EXERCISE AIM:
Only lines that contain the word "Acetyl" are to be returned from the data below.

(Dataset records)
8-amino-7-oxononanoate biosynthesis I in an organism or community that the file does not name
Subsystem of filtered-Reactions.tbl (DriesClose/Validation-PaRMMoSaHN), a genome-scale metabolic model of an organism or community that the file does not name. It holds 45 reactions and 6 genes.

1. Dodecanoyl-[acyl-carrier protein]:malonyl-CoA C-acyltransferase(decarboxylating, oxoacyl- and enoyl-reducing) (rxn05324_c0), EC 1.3.1.9
   H+ + NADH + (2E)-Dodecenoyl-[acp] -> NAD + Dodecanoyl-ACP  (cytosol)
   Genes: EABAIN_02770 or EABAIN_03965

2. dodecanoyl-[acyl-carrier-protein]:malonyl-[acyl-carrier-protein] C-acyltransferase (decarboxylating) (rxn05345_c0), EC 2.3.1.180
   H+ + Dodecanoyl-ACP + Malonyl-acyl-carrierprotein- -> CO2 + 3-oxotetradecanoyl-acp + ACP  (cytosol)
   Genes: EABAIN_03965 or EABAIN_04180 or EABAIN_04200

3. (3R)-3-Hydroxybutanoyl-[acyl-carrier-protein] hydro-lyase (rxn05329_c0), EC 4.2.1.59, 4.2.1.58, 4.2.1.60, 4.2.1.61
   (R)-3-Hydroxybutanoyl-[acyl-carrier protein] -> H2O + But-2-enoyl-[acyl-carrier protein]  (cytosol)
   Genes: EABAIN_02765 or EABAIN_04210

4. Butyryl-[acyl-carrier protein]:malonyl-CoA C-acyltransferase(decarboxylating, oxoacyl- and enoyl-reducing) (rxn05322_c0), EC 1.3.1.9
   H+ + NADH + But-2-enoyl-[acyl-carrier protein] -> NAD + Butyryl-ACP  (cytosol)
   Genes: EABAIN_02770 or EABAIN_03965

5. butyryl-[acyl-carrier protein]:malonyl-[acyl-carrier-protein] C-acyltransferase (decarboxylating) (rxn05346_c0), EC 2.3.1.180
   H+ + Butyryl-ACP + Malonyl-acyl-carrierprotein- -> CO2 + 3-Oxohexanoyl-[acp] + ACP  (cytosol)
   Genes: EABAIN_03965 or EABAIN_04180 or EABAIN_04200

6. 3-hydroxyacyl-[acyl-carrier-protein] dehydratase (n-C4:0) (rxn07981_c0), EC 4.2.1.59, 4.2.1.58, 4.2.1.60, 4.2.1.61
   (R)-3-Hydroxyacyl-[acyl-carrier protein] <-> H2O + But-2-enoyl-[acyl-carrier protein]  (cytosol)
   Genes: EABAIN_02765 or EABAIN_04210

7. (3R)-3-Hydroxybutanoyl-[acyl-carrier-protein] hydro-lyase (rxn05330_c0), EC 4.2.1.59, 4.2.1.58, 4.2.1.60, 4.2.1.61
   D-3-Hydroxyhexanoyl-[acp] <-> H2O + (2E)-Hexenoyl-[acp]  (cytosol)
   Genes: EABAIN_02765 or EABAIN_03965 or EABAIN_04210

8. Hexanoyl-[acyl-carrier protein]:malonyl-CoA C-acyltransferase(decarboxylating, oxoacyl- and enoyl-reducing) (rxn05326_c0), EC 1.3.1.9
   H+ + NADH + (2E)-Hexenoyl-[acp] -> NAD + Hexanoyl-ACP  (cytosol)
   Genes: EABAIN_02770 or EABAIN_03965

9. hexanoyl-[acyl-carrier protein]:malonyl-[acyl-carrier-protein] C-acyltransferase (decarboxylating) (rxn05350_c0), EC 2.3.1.180
   H+ + Hexanoyl-ACP + Malonyl-acyl-carrierprotein- -> CO2 + 3-oxooctanoyl-acp + ACP  (cytosol)
   Genes: EABAIN_03965 or EABAIN_04180 or EABAIN_04200

10. (3R)-3-Hydroxypalmitoyl-[acyl-carrier-protein] hydro-lyase (rxn05332_c0), EC 4.2.1.59, 4.2.1.58, 4.2.1.60, 4.2.1.61
   R-3-hydroxypalmitoyl-acyl-carrierprotein- <-> H2O + (2E)-Hexadecenoyl-[acp]  (cytosol)
   Genes: EABAIN_02765 or EABAIN_03965 or EABAIN_04210

11. Hexadecanoyl-[acyl-carrier protein]:malonyl-CoA C-acyltransferase(decarboxylating, oxoacyl- and enoyl-reducing) (rxn05328_c0), EC 1.3.1.9
   H+ + NADH + (2E)-Hexadecenoyl-[acp] -> NAD + hexadecanoyl-acp  (cytosol)
   Genes: EABAIN_02770 or EABAIN_03965

12. trans hexadecenoyl-[acp] reductase (rxn08392_c0), EC 1.3.1.9
   H+ + NADH + (2E)-Hexadecenoyl-[acp] -> NAD + Palmitoyl-ACP  (cytosol)
   Genes: EABAIN_02770

13. 3-oxoacyl-[acyl-carrier-protein] synthase (n-C18:0) (rxn08001_c0), EC 2.3.1.179, 2.3.1.41
   H+ + Malonyl-acyl-carrierprotein- + Palmitoyl-ACP -> CO2 + ACP + 3-Oxooctadecanoyl-[acyl-carrier protein]  (cytosol)
   Genes: EABAIN_04200

14. (3R)-3-Hydroxybutanoyl-[acyl-carrier-protein] hydro-lyase (rxn05333_c0), EC 4.2.1.59, 4.2.1.58, 4.2.1.60, 4.2.1.61
   (R)-3-Hydroxydecanoyl-[acyl-carrier protein] <-> H2O + (2E)-Decenoyl-[acp]  (cytosol)
   Genes: EABAIN_02765 or EABAIN_03965 or EABAIN_04210

15. Decanoyl-[acyl-carrier protein]:malonyl-CoA C-acyltransferase(decarboxylating, oxoacyl- and enoyl-reducing) (rxn05327_c0), EC 1.3.1.9
   H+ + NADH + (2E)-Decenoyl-[acp] -> NAD + Decanoyl-ACP  (cytosol)
   Genes: EABAIN_02770 or EABAIN_03965

16. Decanoyl-[acyl-carrier protein]:malonyl-[acyl-carrier-protein] C-acyltransferase (decarboxylating) (rxn05348_c0), EC 2.3.1.180
   H+ + Decanoyl-ACP + Malonyl-acyl-carrierprotein- -> CO2 + 3-oxododecanoyl-acp + ACP  (cytosol)
   Genes: EABAIN_03965 or EABAIN_04180 or EABAIN_04200

17. (3R)-3-Hydroxybutanoyl-[acyl-carrier-protein] hydro-lyase (rxn05334_c0), EC 4.2.1.59, 4.2.1.58, 4.2.1.60, 4.2.1.61
   (R)-3-Hydroxyoctanoyl-[acyl-carrier protein] -> H2O + (2E)-Octenoyl-[acp]  (cytosol)
   Genes: EABAIN_02765 or EABAIN_03965 or EABAIN_04210

18. Octanoyl-[acyl-carrier protein]:malonyl-CoA C-acyltransferase(decarboxylating, oxoacyl- and enoyl-reducing) (rxn05325_c0), EC 1.3.1.9
   H+ + NADH + (2E)-Octenoyl-[acp] -> NAD + Octanoyl-ACP  (cytosol)
   Genes: EABAIN_02770 or EABAIN_03965

19. Octanoyl-[acyl-carrier protein]:malonyl-[acyl-carrier-protein] C-acyltransferase (decarboxylating) (rxn05343_c0), EC 2.3.1.180
   H+ + Octanoyl-ACP + Malonyl-acyl-carrierprotein- -> CO2 + 3-oxodecanoyl-acp + ACP  (cytosol)
   Genes: EABAIN_03965 or EABAIN_04180 or EABAIN_04200

20. (3R)-3-Hydroxypalmitoyl-[acyl-carrier-protein] hydro-lyase (rxn05335_c0), EC 4.2.1.59, 4.2.1.58, 4.2.1.60, 4.2.1.61
   HMA <-> H2O + (2E)-Tetradecenoyl-[acp]  (cytosol)
   Genes: EABAIN_02765 or EABAIN_03965 or EABAIN_04210

21. Tetradecanoyl-[acyl-carrier protein]:malonyl-CoA C-acyltransferase(decarboxylating, oxoacyl- and enoyl-reducing) (rxn05323_c0), EC 1.3.1.9
   H+ + NADH + (2E)-Tetradecenoyl-[acp] -> NAD + Myristoyl-ACP  (cytosol)
   Genes: EABAIN_02770 or EABAIN_03965

22. Tetradecanoyl-[acyl-carrier protein]:malonyl-[acyl-carrier-protein] C-acyltransferase (decarboxylating) (rxn05344_c0), EC 2.3.1.180
   H+ + Myristoyl-ACP + Malonyl-acyl-carrierprotein- -> CO2 + 3-oxohexadecanoyl-acp + ACP  (cytosol)
   Genes: EABAIN_03965 or EABAIN_04180 or EABAIN_04200

23. acyl-[acyl-carrier-protein]:NAD+ oxidoreductase (rxn05994_c0), EC 1.3.1.9
   H+ + NADH + trans-2,3-Dehydroacyl-[acyl-carrier protein] -> NAD + Acyl-[acyl-carrier protein]  (cytosol)
   Genes: EABAIN_02770

24. (3R)-3-Hydroxypalmitoyl-[acyl-carrier protein] hydro-lyase (rxn06698_c0), EC 4.2.1.59, 4.2.1.58, 4.2.1.60, 4.2.1.61
   R-3-hydroxypalmitoyl-acyl-carrierprotein- <-> H2O + 2-Hexadecenoyl-[acyl-carrier protein]  (cytosol)
   Genes: EABAIN_02765 or EABAIN_04210

25. rxn07579 (rxn07579_c0), EC 1.3.1.9
   H+ + NADH + (2E)-Octadecenoyl-[acp] -> NAD + Stearoyl-[acyl-carrier protein]  (cytosol)
   Genes: EABAIN_02770

26. 3-hydroxyacyl-[acyl-carrier-protein] dehydratase (n-C12:1) (rxn07976_c0), EC 4.2.1.59, 4.2.1.58, 4.2.1.60, 4.2.1.61
   (R)-3-hydroxy-cis-dodec-5-enoyl-[acyl-carrier protein] -> H2O + trans-3-cis-5-dodecenoyl-[acyl-carrier protein]  (cytosol)
   Genes: EABAIN_02765 or EABAIN_04210

27. enoyl-[acyl-carrier-protein] reductase (NADH) (n-C12:1) (rxn08386_c0), EC 1.3.1.9
   H+ + NADH + trans-3-cis-5-dodecenoyl-[acyl-carrier protein] <-> NAD + cis-dodec-5-enoyl-[acyl-carrier protein]  (cytosol)
   Genes: EABAIN_02770

28. 3-oxoacyl-[acyl-carrier-protein] synthase (n-C14:1) (rxn07998_c0), EC 2.3.1.179, 2.3.1.41
   H+ + Malonyl-acyl-carrierprotein- + cis-dodec-5-enoyl-[acyl-carrier protein] -> CO2 + ACP + 3-oxo-cis-myristol-7-eoyl-[acyl-carrier protein]  (cytosol)
   Genes: EABAIN_04200

29. 3-hydroxyacyl-[acyl-carrier-protein] dehydratase (n-C14:1) (rxn07977_c0), EC 4.2.1.59, 4.2.1.58, 4.2.1.60, 4.2.1.61
   (R)-3-hydroxy-cis-myristol-7-eoyl-[acyl-carrier protein] -> H2O + trans-3-cis-7-myristoleoyl-[acyl-carrier protein]  (cytosol)
   Genes: EABAIN_02765 or EABAIN_04210

30. enoyl-[acyl-carrier-protein] reductase (NADH) (n-C14:1) (rxn08390_c0), EC 1.3.1.9
   H+ + NADH + trans-3-cis-7-myristoleoyl-[acyl-carrier protein] <-> NAD + Tetradecenoyl-ACP  (cytosol)
   Genes: EABAIN_02770

31. 3-oxoacyl-[acyl-carrier-protein] synthase (n-C16:1) (rxn08000_c0), EC 2.3.1.179, 2.3.1.41
   H+ + Malonyl-acyl-carrierprotein- + Tetradecenoyl-ACP -> CO2 + ACP + 3-oxo-cis-palm-9-eoyl-[acyl-carrier protein]  (cytosol)
   Genes: EABAIN_04200

32. 3-hydroxyacyl-[acyl-carrier-protein] dehydratase (n-C16:1) (rxn07978_c0), EC 4.2.1.59, 4.2.1.58, 4.2.1.60, 4.2.1.61
   (R)-3-hydroxy-cis-palm-9-eoyl-[acyl-carrier protein] -> H2O + trans-3-cis-9-palmitoleoyl-[acyl-carrier protein]  (cytosol)
   Genes: EABAIN_02765 or EABAIN_04210

33. enoyl-[acyl-carrier-protein] reductase (NADH) (n-C16:1) (rxn08394_c0), EC 1.3.1.9
   H+ + NADH + trans-3-cis-9-palmitoleoyl-[acyl-carrier protein] <-> NAD + Hexadecenoyl-ACP  (cytosol)
   Genes: EABAIN_02770

34. 3-oxoacyl-[acyl-carrier-protein] synthase (n-C18:1) (rxn08002_c0), EC 2.3.1.179, 2.3.1.41
   H+ + Malonyl-acyl-carrierprotein- + Hexadecenoyl-ACP -> CO2 + ACP + 3-oxo-cis-vacc-11-enoyl-[acyl-carrier protein]  (cytosol)
   Genes: EABAIN_04200

35. 3-hydroxyacyl-[acyl-carrier-protein] dehydratase (n-C18:0) (rxn07979_c0), EC 4.2.1.59, 4.2.1.58, 4.2.1.60, 4.2.1.61
   R-3-Hydroxyoctadecanoyl-acyl-carrierprotein- -> H2O + trans-octadec-2-enoyl-[acyl-carrier protein]  (cytosol)
   Genes: EABAIN_02765 or EABAIN_04210

36. 3-hydroxyacyl-[acyl-carrier-protein] dehydratase (n-C18:1) (rxn07980_c0), EC 4.2.1.59, 4.2.1.58, 4.2.1.60, 4.2.1.61
   (R)-3-hydroxy-cis-vacc-11-enoyl-[acyl-carrier protein] -> H2O + trans-3-cis-11-vacceoyl-[acyl-carrier protein]  (cytosol)
   Genes: EABAIN_02765 or EABAIN_04210

37. enoyl-[acyl-carrier-protein] reductase (NADH) (n-C18:1) (rxn08398_c0), EC 1.3.1.9
   H+ + NADH + trans-3-cis-11-vacceoyl-[acyl-carrier protein] <-> NAD + Octadecenoyl-ACP  (cytosol)
   Genes: EABAIN_02770

38. 3-oxoacyl-[acyl-carrier-protein] synthase (n-C12:1) (rxn07997_c0), EC 2.3.1.179, 2.3.1.41
   H+ + Malonyl-acyl-carrierprotein- + cis-dec-3-enoyl-[acyl-carrier protein] -> CO2 + ACP + 3-oxo-cis-dodec-5-enoyl-[acyl-carrier protein]  (cytosol)
   Genes: EABAIN_04200

39. b-ketoacyl synthetase (Iso-C14:0) (rxn13667_c0), EC 2.3.1.179, 2.3.1.41
   12 H+ + 8 NADPH + 4 Malonyl-acyl-carrierprotein- + Iso-C6:0 ACP -> 4 H2O + 4 CO2 + 8 NADP + 4 ACP + Iso-C14:0 ACP  (cytosol)
   Genes: EABAIN_04200

40. b-ketoacyl synthetase (Iso-C15:0) (rxn13668_c0), EC 2.3.1.179, 2.3.1.41
   12 H+ + 8 NADPH + 4 Malonyl-acyl-carrierprotein- + Iso-C7:0 ACP -> 4 H2O + 4 CO2 + 8 NADP + 4 ACP + iso-C15:0 ACP  (cytosol)
   Genes: EABAIN_04200

41. b-ketoacyl synthetase (C15:0) (rxn13669_c0), EC 2.3.1.179, 2.3.1.41
   15 H+ + 10 NADPH + 5 Malonyl-acyl-carrierprotein- + Fatty Acid (n-C5:0 ACP) -> 5 H2O + 5 CO2 + 10 NADP + 5 ACP + pentadecanoyl-ACP (n-C15:0ACP)  (cytosol)
   Genes: EABAIN_04200

42. b-ketoacyl synthetase (Iso-C16:0) (rxn13671_c0), EC 2.3.1.179, 2.3.1.41
   15 H+ + 10 NADPH + 5 Malonyl-acyl-carrierprotein- + Iso-C6:0 ACP -> 5 H2O + 5 CO2 + 10 NADP + 5 ACP + Iso-C16:0 ACP  (cytosol)
   Genes: EABAIN_04200

43. b-ketoacyl synthetase (C17:0) (rxn13673_c0), EC 2.3.1.179, 2.3.1.41
   18 H+ + 12 NADPH + 6 Malonyl-acyl-carrierprotein- + Fatty Acid (n-C5:0 ACP) -> 6 H2O + 6 CO2 + 12 NADP + 6 ACP + heptadecanoyl-ACP (n-C17:0ACP)  (cytosol)
   Genes: EABAIN_04200

44. MALONYL-ACPDECARBOX-RXN (rxn27984_c0), EC 2.3.1.179, 2.3.1.41
   H+ + Malonyl-acyl-carrierprotein- -> CO2 + Acetyl-ACP  (cytosol)
   Genes: EABAIN_04200

45. Acyl-[acyl-carrier-protein]:malonyl-[acyl-carrier-protein] C-acyltransferase (decarboxylating) (rxn05347_c0), EC 2.3.1.180
   H+ + Malonyl-acyl-carrierprotein- + Acetyl-ACP -> CO2 + Acetoacetyl-ACP + ACP  (cytosol)
   Genes: EABAIN_03965 or EABAIN_04180 or EABAIN_04200

Genes: EABAIN_02770, EABAIN_03965, EABAIN_02765, EABAIN_04210, EABAIN_04180, EABAIN_04200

RESPONSE FOR THIS EXERCISE:
   H+ + Malonyl-acyl-carrierprotein- -> CO2 + Acetyl-ACP  (cytosol)
   H+ + Malonyl-acyl-carrierprotein- + Acetyl-ACP -> CO2 + Acetoacetyl-ACP + ACP  (cytosol)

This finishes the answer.